He remembered me and we started talking a little bit. While we were talking Matt Heusser (@mheusser) sat down with us. Matt runs what he calls a testing dojo (kind of a mentor/student type of school) called the Miago-Do School of Software Testing. I had email contact with Matt some months earlier asking about the Miagi-Do school. So, when Matt sat down, I greeted him and reminded him who I was (from our previous emails).

 

Michael is already in the Miagi-Do school and studying for his black belt. Matt jokingly asked him if he was ready to test for his black belt. Michael said “sure”. Matt then turned to me and asked if I’d like to take the test as well. I agreed as well.

 

Matt gave both Michael and I a copper coin from a stack he’d previously bought (just for these testing exercises). The test was simple, “how do I test this?” Michael  and I started asking questions to determine what the “stake holder” valued to see what angle we needed to come from. To make a long story, short, both Michael and I, I think, misunderstood the stake holder’s desire, and were going down the wrong path for a while.

 

In the meantime, while we were going through the analysis, Adam Yuret (@AdamYuret) sat down with us. Adam was another person I’d wanted to meet. He’s very active on Twitter and we’ve tweeted with each other many times.
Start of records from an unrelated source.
Skic2, Trappc4, Snapc2, Gtf2h4, Trappc8, Tsfm, Pabpn1, Ints3, Ddx52, Rrn3, Pdcd2, Pot1a, Traf2, Nelfa, Spc24, Prpf19, Fbxw11, Med22, Ints7, Coq8b, Yars1, Ncapd2, Gm17019, Lipt2, Aatf,
Cflar, Rpl32l, Rnf7, Med14, Setd1a, H3c10, Prpf38b, Yae1d1, Sys1, Mrpl13, Dhx29, Xrn2, Nop2, Iba57, Farsb, Tfap4, Incenp, Gemin4, Zfp980, Gm7609, Timeless, Ippk, Sp140l2, Cox4i1, Mrpl3,
Mrpl2, Speer4e1, Romo1, Brd4, Uxs1, Gm5797, Tnpo3, Dhx36, Cops5, Cnot3, Kif23, Nifk, Sp140, Kansl1, Rfk, Wdr83, Noc4l, Stn1, Gfer, Ptcd1, Pdcd6ip, Polr3e, Noc3l, Rabif, Tsg101,
Mrps30, Dynll1, Exosc1, Tbce, Pkmyt1, Afg2a, Fdx2, Ppil2, Pdpk1, Ndufa3, Tiprl, Peds1, Cwf19l1, Pggt1b, Mrpl52, Eif4g1, Mtbp, Nploc4, Eral1, Rprd1b, Atp6ap2, Psma1, Exosc9, Pold1, Rbm39,
Adat2, Pmpca, Ect2, Hnrnpf, Slu7, Pkm, Yeats2, Pmpcb, Ankrd11, Nol6, Cmtr2, Rwdd4a, Cep120, Uri1, Snrpc, Timm13, Fam50a, Prpf31, Sf1, Cep57, Snrnp25, Spin2-ps1, Spin2j, Wdr55, Ndufs1,
Txnrd2, Exosc2, Cinp, Eny2, Gins4, Sinhcaf, Cept1, Ugp2, Znhit1, Utp3, Polg, Ssbp1, Nsmce4a, Dctn2, Ndufaf3, Ebna1bp2, Nol10, Pop5, Suz12, Uqcrc2, H3c14, H3c15, Zfp268, Ep300, Rraga,
Snupn, Ctcf, Dnajc13, Nxf1, Psmd3, Lyrm4, Vps52, Mdn1, Nsmce2, Phf12, Tex10, Oip5, Srrd, Ints5, Yrdc, Cops6, Pold3, Gm10439, Ints15, Ptpn7, Eif2b4, Gemin7, Polr3c, Xpo1, Ppp1r7,
Ripk1, Aip, Gtf2e1, Dolk, Tprkb, Wdr75, Sae1, Dgcr8, Rtn4ip1, Igbp1, Cdk7, Trpm7, Wars1, Ubr4, Recql4, Rbm33, Sass6, Nbas, Alg11, Slc16a1, Kif14, Tbcd, Mrpl21, Gtf2e2, Rpp38,
Ncapd3, Sugp1, Xrcc2, Bub1, Cdc6, Thap11, Rfc2, Mrpl40, Cfap298, Smg5, Becn1, Naa35, Rpp14, Oxa1l, Ndor1, Bms1, Dars1, Rad50, Mettl3, Exoc8, Haus5, Alyref, Csnk1a1, Rpl36a, Rrp9,
Anapc10, Coa6, Skic3, Cdc23, Mrpl48, Mms19, Ess2, Exosc10, Pwp1, Oga, Hjurp, Speer4d, Naa50, Acaca, Lamtor4, H2bc9, Vps39, Aamp, Cdc20, Rint1, Mad1l1, H4c8, Cenpk, Psmd1, Polr1f,
Spc25, Ints13, Dr1, Ctr9, Ccnh, Tsen54, Serbp1, Atp5po, Prim2, Gml2, H2ac22, Luc7l3, Vps11, Psmd11, Pfdn6, Eif1ad8, Ssrp1, Ints2, Chmp3, Emg1, H2bc13, Snapc1, Cdc40, Efr3a, Gtse1,
Spdl1, Exosc3, Taf5, Tcstv4, Irf2bp2, Atp5pd, Mrpl30, Rbmx2, H2ac24, H2ac23, Actr10, Mrpl38, Yju2, Ndufa13, Ptcd3, Nadk, Rragc, Smc5, Tpx2, Kdg4, Ccnf, Tafazzin, Rbm22, Ncapg, Pdcd11,
Ncapg2, Rpn1, Cox6c, Ppp2r2a, Ndufb11, Kmt5a, Flii, Tsen34, Rars1, Ndufc2, Cnot1, Pgls, Cdca8, Cdan1, Thoc2, Ddx1, Ptbp1, Dctn3, Tomm22, Zfp985, Dnlz, Aqr, Tcstv2a, Gemin8, 4930567H17Rik,
Nup214, Mboat7, Pgs1, Rtf2, Psmd13, Mnat1, Ankrd49, Pcbp2, Nop53, Ppwd1, Nrf1, Srsf7, Cog7, Ubl5b, Pgm3, Coq3, Myh9, Ddx42, H2ac7, Tomm20, Arpc2, Taf1, Slc7a11, Trim41, Cyc1,
Atp5mg, Mcm6, Topbp1, Sart1, Rbm28, Nsd3, Virma, Dpy30, Denr, Banp, Atp5me, Vma21, Trit1, Ddx51, Gps1, Wdr24, Kctd5, Samm50, Mrpl22, Ddx19a, Pdcd7, Creld1, Thap1, Cap1, Psmc2,
Coq7, Coq5, 9030624G23Rik, Mrpl10, Rad54l2, Zbed4, Nup155, Cit, Lin9, Uso1, Ndrg3, Psmd12, Rrp36, Gemin2, Scgb1b20, Ankle2, Nob1, Htt, Sp110, Terf1, Ptpmt1, Ska2, Erdr1x, Mrps7, Pop1,
Rpl31-ps12, Mrpl34, Cenpp, Rnf31, Gata2, Uqcrc1, Gm20939, Stx5a, Ssbp4, Sdhd, Psmb5, Gtf3c2, Timm29, Ik, Wdr48, Ints1, Nop58, Utp18, Ipo7, Mrpl55, Haus7, 4930503E14Rik, Esf1, Atg7, Mrps15,
Anapc1, Foxg1, Mrm2, Zfp984, Dmac1, Trappc11, Srpra, Huwe1, Sco1, Orc1, Nfyb, Foxred1, Rpp40, Smc4, Septin7, Tedc2, Tomm70a, Brf1, Ckap5, Gtf2f1, Prkrip1, Snrnp35, Micu1, H2ac13, Nudc,
Rpain, Nup107, Dcp1a, Slc35a3, Mrps5, Hus1, Abhd11, Ascc3, Mrpl36, Ptar1, H2ac6, Cstf3, Ndufa10, Lars1, Nfya, Riok2, Dimt1, Slc39a7, Washc4, Mrpl51, Mrps9, Nus1, Srp54c, Ndufb5, Ints8,
Ilf2, Kat5, Coq2, Prpf40a, Gabpb1, Rps10, Vps33a, Emc6, Nsl1, Bard1, Mrpl42, Med6, Tfip11, Ubap1, Ttc1, Eif3g, Pdss2, Taf6, Cdca5, Kpna2, Fdxr, Lig1, Toe1, Nup188, Sdhaf2,
H2ac4, Anapc5, Atp6v1c1, Eif3f, Mrps34, Btaf1, Osbp, Rnf20, Mrpl27, Rpf1, Rnaseh2b, Ccdc86, Apex2, Pstk, Mrpl49, Lin52, Lrrc8a, Gnl3, Eef1g, Mrps18b, Ndufb4, Prkar1a, Vmn1r260, Vmn1r249, Nrde2,
Tecr, Sp1, Rsl1d1, Trim37, Ttk, Vrk1, Trmt5, Pet117, Ercc3, Nup133, Ap2m1, Utp11, Ddx3x, Srrt, C1qbp, Faf2, Hyou1, Actr8, Krtap10-4, Mrpl14, Zfp871, Mrps28, Rex2, Vma22, Snrnp70,
Lsm5, Emc8, Tra2b, Ppie, Uqcrq, Speer4e2, Tmed10, Kif20a, Cog6, Pola1, Tbcb, Dis3l, Noazfp, Tab2, Copb2, Eif3e, Seh1l, Kdm1a, Sap18, Sap18b, Mrps31, Atmin, Traf6, Cdc5l, Mon2,
H2ax, Ppp6r3, Cul5, Vps37a, Sympk, Exoc1, H4c12, Rps12, Eif4enif1, Isy1, Chmp2a, Ndufaf7, Abhd13, Dph2, Ptdss1, Cwc22, Ndufaf1, Tgif1, Gtf3c6, Dcps, Med16, Mterf4, Med10, Med4, Vezf1,
Tipin, Washc5, Hccs, Tfb2m, Vps72, Wdr7, Usp37, Ncaph2, Rrp7a, Med27, Dnajc24, Atp6v1h, Gtf2a1, Orc2, Med17, Phax, Ddx28, Urod, Sart3, Atp2a2, Cox7b, Chchd2, Flcn, Thoc5, Rab11a,
Rrm2, Lamtor3, Mis18bp1, Srbd1, Vmn1r253, Vmn1r243, Slc25a22, Slc30a9, Scaf4, Shmt2, Pdss1, Lias, Ube2f, Exoc3, Rpp25l, Pitrm1, Dhx38, Sec14l1, Runx3, Tubgcp5, Pmf1, Ndufa5, Tsen2, Rtf1, Tfam,
Mrps18c, Opa1, Mgat1, Pnn, Tap2, Mrps18a, Msl1, Chd8, Hace1, Ppp1r2, Smarca5, Snapc3, Erich6, Rabgef1, Taf11, H2ac10, Vezt, Polr1e, Cdc73, Defa28, Lig4, Ltv1, Pus3, Dnajc8, Mrps23,
Mpdu1, Mpv17l2, Fdft1, Metap2, Pop4, Ipmk, Ipo9, Utp20, Ndufa11, Eaf1, Haus4, Xrn1, Dnmt1, Wapl, Timmdc1, Copg1, Polr1d, Hypk, Ndufb7, Cul2, Crls1, Dicer1, Trmt6, Tada2a, Sem1,
Vps41, Zfp385c, Atp6v0e, Supt4a, Tada1, Copz1, Syf2, Mllt1, Cd2bp2, Haus2, Srp68, Atp6v1f, Ell, Clpx, Mrpl9, Mtif3, Ssb, Usp7, Cfdp1, Clns1a, Sfpq, Pcf11, Prpf38a, Iws1, Cox5b,
Rab1b, Zfp998, Map3k7, Znhit3, Mrpl44, Sec23b, Dda1, Zw10, Tbk1, Med19, Wbp11, Mnt, Emc3, Cenpw, Rbm15, Rpap1, Ndufb8, Polr3d, Atp6v0d1, Gadd45gip1, Senp6, Arfrp1, Terf2, Nop10, Uqcc2,
Kntc1, Flad1, Rnf8, 2310011J03Rik, H2bc22, Mphosph10, Hapstr1, Drap1, Dbf4, Bptf, Zbtb7a, Snip1, H2aj, Zfp997, Slc25a1, Cyrib, Snw1, Msmo1, Rab14, Pno1, Nkap, Fam50b, Cdk11b, E2f4, Lss,
Ccdc59, Sel1l, Ppp3r1, Mkrn2, Gml, Fignl1, Hnrnpab, Arih2, Pcbp1, Tmem161b, Rnf4, Tsr1, Exoc7, Mzt1, Vps18, Tubgcp4, Pds5a, Tubb4b, Fnta, Anapc4, Xpr1, Haus3, Aurkaip1, Ndufa9, Armh3,
Cpsf1, Rab1a, Ythdc1, Txnrd1, Gm14325, Zmat5, Usp36, Rpl36al, Gm3604, Trp53rka, Derl2, Atp5pb, Pisd, Srd5a3, Cenpu, Ppp1r11, Rbm14, Mepce, Ak6, Rer1, Coa4, Skp2, Cab39, Tacc3, Ino80,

He lives locally, but we’ve never managed to be at the same event at the same time. It seems Adam had played this game of Matt’s the previous day and done well with it.

 

Anyway, Michael and I got to the answer Matt wanted, but not quickly enough. Michael did not get his “black belt”, but Matt did say that he’d be willing to accept me into the Miagi-Do school. So now, I’m excited to be able to work with the Miago-Do school soon.

 

Our conversation went on right through the vendor session, but as it was just a vendor plug, I figure I got a lot more out of this discussion with Mike, Matt and Adam than I would have from a vendor session. It was definitely a good decision to skip this session and “network”.

 

Note: Michael did get his black belt after his performance with the rest of the Miago-Do team in the testing competition that night.

—

 

 

Day 2

 

Keynote: New Cool Things – James Bach (@jamesmarcusbach )

 

James mentioned a good book for software testing history, although probably not relevant (as a modern software testing reference) now – “Program Test Methods” by Bill Hetzel.

 

James talked about an example of a testing group for a company he was consulting for and working with. He asked the group to stop collecting metrics. They said, “we can’t….its required by our process and some (specific) manager wants them.” James asked them to stop anyway.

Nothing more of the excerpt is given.